The laboratory abnormality of most concern was increased triglycerides and, interestingly, elevations were greater among those receiving the lower GS-0976 dose. Triglyceride levels rose by 11% in the 20 mg group and by 13% in the 5 mg group, while falling by 4% in the placebo group. 10% of patients in both the 20 mg and 5 mg groups developed grade 3 triglyceride elevations (500-1000 mg/dL), while 4% and 8%, respectively, had grade 4 elevations (over 1000 mg/dL). No one in the placebo group had seriously elevated triglycerides. People with triglyceride levels over 250 mg/L at baseline and higher MRE liver stiffness where more likely to see substantial triglyceride elevations.

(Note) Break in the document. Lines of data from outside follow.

Oils, Volatile
Rattus norvegicus, Comparative Toxicogenomics Database, MeSH D009822

Oils, Volatile results in increased activity of protein:
- Cat, Gsr (PMID 35126122)

Oils, Volatile results in decreased activity of protein:
- Alox5 (PMID 19066064)

Interactions in context:
- Oils, Volatile inhibits the reaction [cyfluthrin results in decreased expression of ALB protein] (PMID 35126122)
- Oils, Volatile inhibits the reaction [Carbon Tetrachloride results in decreased expression of CAT mRNA] (PMID 30578595)
- Oils, Volatile inhibits the reaction [cyfluthrin results in decreased activity of CAT protein] (PMID 35126122)
- Oils, Volatile affects the reaction [cyfluthrin affects the activity of GPT protein] (PMID 35126122)
- Oils, Volatile inhibits the reaction [Carbon Tetrachloride results in decreased expression of GPX1 mRNA] (PMID 30578595)
- Oils, Volatile inhibits the reaction [cyfluthrin results in decreased activity of GSR protein] (PMID 35126122)
- Oils, Volatile inhibits the reaction [Carbon Tetrachloride results in increased expression of IL1B mRNA] (PMID 30578595)
- Oils, Volatile inhibits the reaction [Carbon Tetrachloride results in increased expression of IL6 mRNA] (PMID 30578595)
- Oils, Volatile inhibits the reaction [cyfluthrin results in increased expression of IL6 mRNA] (PMID 35126122)
- Oils, Volatile inhibits the reaction [Carbon Tetrachloride results in decreased expression of SOD1 mRNA] (PMID 30578595)
- Oils, Volatile inhibits the reaction [Carbon Tetrachloride results in increased expression of TNF mRNA] (PMID 30578595)
- Oils, Volatile inhibits the reaction [cyfluthrin results in increased expression of TNF mRNA] (PMID 35126122)

Effects on cell and tissue processes:
- Oils, Volatile inhibits the reaction [cyfluthrin results in decreased alkaline phosphatase activity], in Liver (PMID 35126122)
- Oils, Volatile inhibits the reaction [cyfluthrin results in increased alkaline phosphatase activity], in Serum (PMID 35126122)
- Oils, Volatile results in decreased alkaline phosphatase activity, in Liver (PMID 35126122)
- Oils, Volatile results in decreased alkaline phosphatase activity, in Serum (PMID 35126122)
- Oils, Volatile results in increased cholesterol metabolic process, in Serum (PMID 25574396)
- [Oils, Volatile results in increased cholesterol metabolic process] which results in decreased abundance of Cholesterol, in Serum (PMID 25574396)
- Oils, Volatile inhibits the reaction [Carbon Tetrachloride results in increased DNA catabolic process, endonucleolytic], in Liver (PMID 30578595)
- Oils, Volatile inhibits the reaction [cyfluthrin results in increased DNA catabolic process, endonucleolytic], in Liver (PMID 35126122)
- Oils, Volatile inhibits the reaction [[cyfluthrin affects mitotic cell cycle process] which results in increased G0 to G1 transition], in Liver (PMID 35126122)
- Oils, Volatile inhibits the reaction [[cyfluthrin affects mitotic cell cycle process] which results in decreased G2/M transition of mitotic cell cycle], in Liver (PMID 35126122)
- Oils, Volatile inhibits the reaction [Carbon Tetrachloride results in increased glutathione metabolic process], in Liver (PMID 30578595)
- Oils, Volatile inhibits the reaction [[Carbon Tetrachloride results in increased glutathione metabolic process] which results in decreased abundance of Glutathione], in Liver (PMID 30578595)
- Oils, Volatile inhibits the reaction [[cyfluthrin affects glutathione metabolic process] which results in decreased abundance of Glutathione], in Liver (PMID 35126122)
- Oils, Volatile inhibits the reaction [cyfluthrin results in decreased glutathione peroxidase activity], in Liver (PMID 35126122)
- Oils, Volatile inhibits the reaction [cyfluthrin results in decreased glutathione transferase activity], in Liver (PMID 35126122)
- Oils, Volatile affects hydrogen peroxide metabolic process, in Liver (PMID 35126122)
- [Oils, Volatile affects hydrogen peroxide metabolic process] which results in decreased abundance of Hydrogen Peroxide, in Liver (PMID 35126122)
- Oils, Volatile inhibits the reaction [[cyfluthrin affects hydrogen peroxide metabolic process] which results in increased abundance of Hydrogen Peroxide], in Liver (PMID 35126122)
- Oils, Volatile inhibits the reaction [cyfluthrin results in increased lactate dehydrogenase activity], in Liver (PMID 35126122)
- Oils, Volatile inhibits the reaction [cyfluthrin results in increased lactate dehydrogenase activity], in Serum (PMID 35126122)
- Oils, Volatile inhibits the reaction [cyfluthrin results in decreased L-aspartate:2-oxoglutarate aminotransferase activity], in Liver (PMID 35126122)
- Oils, Volatile inhibits the reaction [cyfluthrin results in increased L-aspartate:2-oxoglutarate aminotransferase activity], in Serum (PMID 35126122)
- Oils, Volatile results in decreased L-aspartate:2-oxoglutarate aminotransferase activity, in Liver (PMID 35126122)
- Oils, Volatile affects lipid oxidation, in Liver (PMID 35126122)
- [Oils, Volatile affects lipid oxidation] which results in decreased abundance of Lipid Peroxides, in Liver (PMID 35126122)
- [Oils, Volatile affects lipid oxidation] which results in decreased abundance of Thiobarbituric Acid Reactive Substances, in Liver (PMID 35126122)
- Oils, Volatile inhibits the reaction [Carbon Tetrachloride results in increased lipid oxidation], in Liver (PMID 30578595)
- Oils, Volatile inhibits the reaction [[Carbon Tetrachloride results in increased lipid oxidation] which results in increased abundance of Malondialdehyde], in Liver (PMID 30578595)
- Oils, Volatile inhibits the reaction [[cyfluthrin affects lipid oxidation] which results in increased abundance of Lipid Peroxides], in Liver (PMID 35126122)
- Oils, Volatile inhibits the reaction [[cyfluthrin affects lipid oxidation] which results in increased abundance of Thiobarbituric Acid Reactive Substances], in Liver (PMID 35126122)
- Oils, Volatile inhibits the reaction [[cyfluthrin affects mitotic cell cycle process] which results in decreased mitotic S phase], in Liver (PMID 35126122)
- Oils, Volatile inhibits the reaction [Carbon Tetrachloride results in increased negative regulation of hydrogen peroxide catabolic process], in Liver (PMID 30578595)
- Oils, Volatile inhibits the reaction [Carbon Tetrachloride results in increased negative regulation of superoxide dismutase activity], in Liver (PMID 30578595)
- Oils, Volatile inhibits the reaction [Carbon Tetrachloride results in increased positive regulation of cellular extravasation], in Liver, Leukocytes (PMID 30578595)
- Oils, Volatile promotes the reaction [gamma-Aminobutyric Acid results in increased positive regulation of GABA-A receptor activity], in Oocytes (PMID 10361687)
- Oils, Volatile results in increased positive regulation of glutathione peroxidase activity, in Liver (PMID 25574396)
- Oils, Volatile inhibits the reaction [Carbon Tetrachloride results in increased positive regulation of necrotic cell death], in Liver (PMID 30578595)
- Oils, Volatile inhibits the reaction [Potassium Chloride results in increased positive regulation of small intestine smooth muscle contraction], in Ileum (PMID 24459472)
- Oils, Volatile inhibits the reaction [cyfluthrin results in increased protein oxidation], in Liver (PMID 35126122)
- Oils, Volatile inhibits the reaction [cyfluthrin results in decreased superoxide dismutase activity], in Liver (PMID 35126122)
- Oils, Volatile inhibits the reaction [Acetylcholine results in increased uterine smooth muscle contraction], in Uterus (PMID 30447181)
- Oils, Volatile inhibits the reaction [Oxytocin results in increased uterine smooth muscle contraction], in Uterus (PMID 30447181)
- Oils, Volatile inhibits the reaction [Potassium Chloride results in increased uterine smooth muscle contraction], in Uterus (PMID 30447181)
- Oils, Volatile inhibits the reaction [Serotonin results in increased uterine smooth muscle contraction], in Uterus (PMID 30447181)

Among 16 study participants with asymptomatic triglyceride elevation who continued on GS-0976, the 4 people who took fish oil or fibrates (medications to reduce blood lipid levels) all saw their levels fall below 500 mg/dL at week 12, and 7 of the 12 who were not treated with lipid-lowering therapy still spontaneously fell below the 500 mg/dL threshold.

Patients treated with 20mg GS-0976 in this study saw a "significant improvement in hepatic steatosis" by MRI-PDFF, a significant improvement in TIMP-1 and dose-dependent reductions in ALT and PIII-NP, the researchers summarized.

Although they concluded that treatment with GS-0976 was "safe and well tolerated," they said that its effect on triglyceride levels requires longer-term follow-up.

"In this first randomized, placebo-controlled, Phase 2 study of an ACC inhibitor in NASH, the data suggest that GS-0976 has the potential to play an important role in treating patients with this disease," Loomba said in a Gilead press release. 

Future studies of GS-0976, both alone and in combinations, are planned, according to Loomba.

10/31/17

Source

R Loomba et al. Acetyl-CoA carboxylase (ACC) inhibitor GS-0976 leads to significant improvements in MRI-PDFF in a phase 2, randomized, placebo-controlled trial of patients with NASH. The Liver Meeting. Washington, DC, October 20-24, 2017. Abstract LB-9.